[Available records]
★ ★ ★ ★ ★
Galactose metabolism in Capnocytophaga ochracea DSM 7271
Subsystem of 521097.5 (emmamglass/Bacterial_Pathogens_GENRE_Database), a genome-scale metabolic model of Capnocytophaga ochracea DSM 7271. It holds 12 reactions and 16 genes.
The model file names no subsystems; reactions are grouped by the subsystem or pathway that their identifiers have in BiGG, VMH, KEGG or MetaCyc.

- UDP-glucose ⇌ UDP-galactose in the cytosol. 4-epimerase (EC 5.1.3.2), encoded by coc:Coch_1317 or add:HUW48_05120 or coc:Coch_0923.
- D-Galactose 1-phosphate + UDP-glucose ⇌ UDP-galactose + Glucose-1-phosphate in the cytosol. UDPglucose:alpha-D-galactose-1-phosphate uridylyltransferase (EC 2.7.7.12), encoded by coc:Coch_1514.
- Stachyose + H2O ⇌ Manninotriose + D-Fructose in the cytosol. Stachyose Fructohydrolase (EC 3.2.1.26), encoded by coc:Coch_0224.
- H2O + Sucrose ⇌ D-Fructose + ALPHA-D-GLUCOSE in the cytosol. Sucrose Alpha-Glucohydrolase (EC 3.2.1.10, 3.2.1.20, 3.2.1.26), encoded by coc:Coch_0224 or coc:Coch_1469.
- Melitose + H2O ⇌ Melibiose + D-Fructose in the cytosol. Raffinose Fructohydrolase (EC 3.2.1.26), encoded by coc:Coch_0224.
- beta-Lactose + H2O ⇌ beta D-Galactose + ALPHA-D-GLUCOSE in the cytosol. Lactose galactohydrolase (EC 3.2.1.108), encoded by coc:Coch_1011 or coc:Coch_1807 or coc:Coch_1016 or coc:Coch_0590 or coc:Coch_0195 or alus:STSP2_02529.
- H2O → beta D-Galactose in the cytosol. Galactan Galactohydrolase (EC 3.2.1.145, 3.2.1.23), encoded by coc:Coch_1009 or coc:Coch_1011 or bsca:BBSC_0689 or coc:Coch_1807 or coc:Coch_1016 or coc:Coch_0590 or coc:Coch_0195 or alus:STSP2_02529.
- D-Tagatose 6-phosphate + CTP ⇌ D-Tagatose 1,6-biphosphate + H+ + CDP in the cytosol. CTP:D-Tagatose 6-phosphate 1-phosphotransferase (EC 2.7.1.11), encoded by coc:Coch_1624.
- ITP + D-Tagatose 6-phosphate ⇌ H+ + IDP + D-Tagatose 1,6-biphosphate in the cytosol. ITP:D-Tagatose 6-phosphate 1-phosphotransferase (EC 2.7.1.11), encoded by coc:Coch_1624.
- UTP + D-Tagatose 6-phosphate ⇌ UDP + H+ + D-Tagatose 1,6-biphosphate in the cytosol. UTP:D-Tagatose 6-phosphate 1-phosphotransferase (EC 2.7.1.11), encoded by coc:Coch_1624.
- ATP + D-Tagatose 6-phosphate ⇌ ADP + H+ + D-Tagatose 1,6-biphosphate in the cytosol. ATP:D-tagatose-6-phosphate 1-phosphotransferase (EC 2.7.1.11, 2.7.1.144, 2.7.1.56), encoded by coc:Coch_1624.
- ATP + Galactose ⇌ ADP + H+ + D-Galactose 1-phosphate in the cytosol. ATP:D-galactose 1-phosphotransferase (EC 2.7.1.6), encoded by coc:Coch_1516.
★ ★ ★ ★ ★
[Directions for this task] What lines in the data above contain the word "model"? Copy them all.

[Response area]
Subsystem of 521097.5 (emmamglass/Bacterial_Pathogens_GENRE_Database), a genome-scale metabolic model of Capnocytophaga ochracea DSM 7271. It holds 12 reactions and 16 genes.
The model file names no subsystems; reactions are grouped by the subsystem or pathway that their identifiers have in BiGG, VMH, KEGG or MetaCyc.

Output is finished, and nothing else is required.